The remaining candidates are Johnella Butler, associate dean and associate vice provost of the UW Graduate School, John Slattery, dean of graduate studies at Indiana University, Suzanne Ortega, dean of the graduate school and vice provost for advanced studies at University of Missouri Columbia Campus, and Ramon Gutierrez, professor of the history of colonial Latin America at UC San Diego.
According to Farris, the finalists were selected based on their current positions and overall experience.
Faculty and administrators will be hearing this week from Butler, who will give a public forum on her vision for the future of the Graduate School. All candidates will be presenting on the same topic.
"They all believe that this is one of the strongest public institutions in the country and that the graduate school is at the heart of it," said Hodge. "But they will all have different views of what graduate education will look like in the future and how it might be changed."

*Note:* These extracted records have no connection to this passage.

Further reactions:
Crotonoyl-CoA <=> (S)-3-Hydroxybutanoyl-CoA. (S)-3-Hydroxybutanoyl-CoA <=> Crotonoyl-CoA + H2O (R03026, EC 4.2.1.17). Catalysed by enoyl-CoA hydratase: ECHS1.
Acetoacetyl-CoA <=> Acetyl-CoA. 2 Acetyl-CoA <=> CoA + Acetoacetyl-CoA (R00238, EC 2.3.1.9). Catalysed by acetyl-CoA C-acetyltransferase: ACAT1 (101088778), ACAT2 (101093863).
(2S)-Ethylmalonyl-CoA <=> (2R)-Ethylmalonyl-CoA (R09979, EC 5.1.99.1). Catalysed by methylmalonyl-CoA/ethylmalonyl-CoA epimerase: MCEE.
Pyruvate => Oxaloacetate. ATP + Pyruvate + HCO3- <=> ADP + Orthophosphate + Oxaloacetate (R00344, EC 6.4.1.1). Catalysed by pyruvate carboxylase: PC (101089547).
D-Glycerate => 2-Phospho-D-glycerate. D-Glycerate + ATP <=> 2-Phospho-D-glycerate + ADP (R08572, EC 2.7.1.165). Catalysed by glycerate 2-kinase: GLYCTK (101081790).
Acetate => Acetyl-CoA. ATP + Acetate + CoA <=> AMP + Diphosphate + Acetyl-CoA (R00235, EC 6.2.1.1). Catalysed by acetyl-CoA synthetase: ACSS2 (101083834), ACSS1 (101089092).
Glycerone => Glycerone phosphate. ATP + Glycerone <=> ADP + Glycerone phosphate (R01011, EC 2.7.1.29). Catalysed by triose/dihydroxyacetone kinase / FAD-AMP lyase (cyclizing): TKFC (101081330).
(S)-Malate <=> Pyruvate + CO2. (S)-Malate + NADP+ <=> Pyruvate + CO2 + NADPH + H+ (R00216, EC 1.1.1.40). Catalysed by malate dehydrogenase (oxaloacetate-decarboxylating)(NADP+): ME1 (101082153), ME3 (101094204).
D-Ribose 5-phosphate <=> 5-Phospho-alpha-D-ribose 1-diphosphate. ATP + D-Ribose 5-phosphate <=> AMP + 5-Phospho-alpha-D-ribose 1-diphosphate (R01049, EC 2.7.6.1). Catalysed by ribose-phosphate pyrophosphokinase: PRPS1L1 (101085451), PRPS1 (101086044), PRPS2 (101086786), PRPS1L1 (123378925).
2-Oxoglutarate <=> L-Glutamate. L-Glutamate + NADP+ + H2O <=> 2-Oxoglutarate + Ammonia + NADPH + H+ (R00248, EC 1.4.1.3). Catalysed by glutamate dehydrogenase (NAD(P)+): GLUD1 (101090049).
Pyruvate => Acetyl-CoA. Pyruvate + CoA + NAD+ <=> Acetyl-CoA + CO2 + NADH + H+ (R00209, EC 1.2.1.104). Catalysed by pyruvate dehydrogenase E1 component subunit alpha: PDHA1 (101080765), PDHA2 (101081627); pyruvate dehydrogenase E1 component subunit beta: PDHB (101100374); dihydrolipoyl dehydrogenase: DLD; pyruvate dehydrogenase E2 component (dihydrolipoyllysine-residue acetyltransferase): DLAT (101094126).
Butanoyl-CoA => Crotonoyl-CoA. Butanoyl-CoA + FAD <=> FADH2 + Crotonoyl-CoA (R01175, EC 1.3.3.6, 1.3.8.1). Catalysed by acyl-CoA oxidase: ACOX1, ACOX3; butyryl-CoA dehydrogenase: ACADS.
2-Oxoglutarate => Succinyl-CoA. 2-Oxoglutarate + CoA + NAD+ <=> Succinyl-CoA + CO2 + NADH + H+ (R08549, EC 1.2.1.105). Catalysed by 2-oxoglutarate dehydrogenase E1 component: OGDHL, OGDH; dihydrolipoyl dehydrogenase: DLD; 2-oxoglutarate dehydrogenase E2 component (dihydrolipoamide succinyltransferase): DLST.
alpha-D-Glucose 6-phosphate <=> beta-D-Fructose 6-phosphate (R02740, EC 5.3.1.9). Catalysed by glucose-6-phosphate isomerase: GPI.
L-Serine => Ammonia + Pyruvate. L-Serine <=> Pyruvate + Ammonia (R00220, EC 4.3.1.17, 4.3.1.19). Catalysed by L-serine/L-threonine ammonia-lyase: SDS (101086928), SDSL (101089899).
Ammonia => Carbamoyl phosphate. 2 ATP + Ammonia + CO2 + H2O <=> 2 ADP + Orthophosphate + Carbamoyl phosphate (R00149, EC 6.3.4.16). Catalysed by carbamoyl-phosphate synthase (ammonia): CPS1 (101099824).
D-Gluconic acid => 6-Phospho-D-gluconate. ATP + D-Gluconic acid <=> ADP + 6-Phospho-D-gluconate (R01737, EC 2.7.1.12). Catalysed by gluconokinase: IDNK (101081504).
Formaldehyde => Formate. S-Formylglutathione + H2O <=> Formate + Glutathione (R00527, EC 3.1.2.12). Catalysed by S-formylglutathione hydrolase: ESD (101081352).
Formaldehyde => Formate. S-(Hydroxymethyl)glutathione + NAD+ <=> S-Formylglutathione + NADH + H+ (R06983, EC 1.1.1.284). Catalysed by S-(hydroxymethyl)glutathione dehydrogenase / alcohol dehydrogenase: ADH5 (101101307).
D-Glucono-1,5-lactone => D-Gluconic acid. D-Glucono-1,5-lactone + H2O <=> D-Gluconic acid (R01519, EC 3.1.1.17). Catalysed by gluconolactonase: RGN (101096640).

Modules complete in this genome:
Serine biosynthesis, glycerate-3P => serine (M00020)
Citrate cycle, first carbon oxidation, oxaloacetate => 2-oxoglutarate (M00010)
Citrate cycle, second carbon oxidation, 2-oxoglutarate => oxaloacetate (M00011)
Glycolysis, core module involving three-carbon compounds (M00002)
Pentose phosphate pathway (Pentose phosphate cycle) (M00004)
PRPP biosynthesis, ribose-5P => PRPP (M00005)
Pentose phosphate pathway, oxidative phase, glucose-6P => ribulose-5P (M00006)
Glycolysis (Embden-Meyerhof pathway), glucose => pyruvate (M00001)
Pentose phosphate pathway, non-oxidative phase, fructose-6P => ribose-5P (M00007)
Citrate cycle (TCA cycle, Krebs cycle) (M00009)
Propanoyl-CoA metabolism, propanoyl-CoA => succinyl-CoA (M00741)
Glycine cleavage system (M00621)
Pyruvate oxidation, pyruvate => acetyl-CoA (M00307)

According to Hodge, a graduate dean must be focused on maintaining national leadership and leading within the UW as a senior administrator.
"Three of the final [four] are existing graduate school deans at other campuses so that national perspective was important," Farris said. "But also just their style ... their knowledge of graduate education."
Hodge said the new dean would be primarily responsible for maintaining the school's reputation for having a nationally renowned post-graduate studies program.
"We need someone to maintain the national leadership that our graduate school has had and to be leading internally at the UW to strengthen our graduate programs," he said. "The dean is also one of the senior administrators at the University, so we are also looking for someone who will perform exceptionally well as a senior administrator at the UW."